Never inline a string enum. Shared constants live in the app-constants package, so the API, the web app, and your schemas agree on the same values:
import { USER_STATUSES } from 'app-constants';
import { z } from 'zod';

const statusSchema = z.enum(USER_STATUSES);

Schemas are the endpoint contract

The same Zod schemas drive every endpoint. .input() and .output() validate at runtime and define the types the typed client sees — there is no second source of truth to keep in sync:
apps/api/src/resources/users/endpoints/list.ts
import db from '@/db';
import endpoint from '@/endpoint';
import isAdmin from '@/middlewares/is-admin';
import { listResultSchema, paginationSchema } from '@/resources/base.schema';
import { publicSchema } from '../users.schema';

export default endpoint
  .use(isAdmin)
  .input(paginationSchema)
  .output(listResultSchema(publicSchema))
  .handler(async ({ input }) => {
    return db.users.findPage({ where: { deletedAt: null }, ...input });
  });
paginationSchema and listResultSchema(itemSchema) come from resources/base.schema.ts and standardise paged responses ({ results, count, pagesCount }).

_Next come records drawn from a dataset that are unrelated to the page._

# DNA replication - Aliarcobacter butzleri ED-1
KEGG pathway abt03030
Organism: Aliarcobacter butzleri ED-1 (Prokaryotes > Bacteria > Campylobacterota > Aliarcobacter)
Class: Genetic Information Processing > Replication and repair

A complex network of interacting proteins and enzymes is required for DNA replication. Generally, DNA replication follows a multistep enzymatic pathway. At the DNA replication fork, a DNA helicase (DnaB or MCM complex) precedes the DNA synthetic machinery and unwinds the duplex parental DNA in cooperation with the SSB or RPA. On the leading strand, replication occurs continuously in a 5 to 3 direction, whereas on the lagging strand, DNA replication occurs discontinuously by synthesis and joining of short Okazaki fragments. In prokaryotes, the leading strand replication apparatus consists of a DNA polymerase (pol III core), a sliding clamp (beta), and a clamp loader (gamma delta complex). The DNA primase (DnaG) is needed to form RNA primers. Normally, during replication of the lagging-strand DNA template, an RNA primer is removed either by an RNase H or by the 5 to 3 exonuclease activity of DNA pol I, and the DNA ligase joins the Okazaki fragments. In eukaryotes, three DNA polymerases (alpha, delta, and epsilon) have been identified. DNA primase forms a permanent complex with DNA polymerase alpha. PCNA and RFC function as a clamp and a clamp loader. FEN 1 and RNase H1 remove the RNA from the Okazaki fragments and DNA ligase I joins the DNA.

## Genes
  ABED_0472: DNA polymerase III epsilon subunit [K02342; EC 2.7.7.7]
  ABED_0478: DNA polymerase III epsilon subunit [K02342; EC 2.7.7.7]
  ABED_0781: DNA polymerase III epsilon subunit [K02342; EC 2.7.7.7]
  ABED_2073: DNA polymerase III alpha subunit [K02337; EC 2.7.7.7]
  ABED_0268: DNA polymerase III gamma and tau subunits [K02343; EC 2.7.7.7]
  ABED_1130: putative DNA polymerase III delta prime subunit [K02341; EC 2.7.7.7]
  ABED_0222: DNA polymerase III delta subunit [K02340; EC 2.7.7.7]
  ABED_0002: DNA polymerase III beta subunit [K02338; EC 2.7.7.7]
  ABED_0615: replicative DNA helicase [K02314; EC 5.6.2.3]
  ABED_1495: DNA primase [K02316; EC 2.7.7.101]
  ABED_0224: single-strand DNA binding protein [K03111]
  ABED_1367: putative ribonuclease H [K03469; EC 3.1.26.4]
  ABED_1385: ribonuclease HI [K03469; EC 3.1.26.4]
  ABED_1510: ribonuclease HII [K03470; EC 3.1.26.4]
  ABED_1018: NAD-dependent DNA ligase [K01972; EC 6.5.1.2]
  ABED_1058: conserved hypothetical protein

Reusing a schema for input

Build write inputs by pick-ing, extend-ing, or partial-ing the resource schema. The avatar update endpoint takes only fullName plus an uploaded file:
apps/api/src/resources/users/endpoints/current.patch.ts
import { z } from 'zod';

import endpoint from '@/endpoint';
import isAuthorized from '@/middlewares/is-authorized';
import usersSchema, { publicSchema } from '@/resources/users/users.schema';

export default endpoint
  .use(isAuthorized)
  .input(
    usersSchema
      .pick({ fullName: true })
      .extend({ avatar: z.instanceof(File).optional() })
      .partial(),
  )
  .output(publicSchema)
  .handler(async ({ input, context }) => {
    /* ... */
  });

Validating elsewhere

The same Zod schema validates on the client too — feed it to useApiForm (provided by the Auth plugin) or a manual zodResolver:
import { zodResolver } from '@hookform/resolvers/zod';
import { useForm } from 'react-hook-form';
import { z } from 'zod';

const schema = z.object({
  fullName: z.string().min(1, 'Full name is required').max(128),
  email: z.email('Email format is incorrect.'),
});

type SignUpParams = z.infer<typeof schema>;

const methods = useForm<SignUpParams>({ resolver: zodResolver(schema) });
Or parse imperatively with safeParse:
const parsed = schema.safeParse(data);

if (!parsed.success) {
  throw new Error('Invalid data');
}
For more on Zod, see the Zod documentation.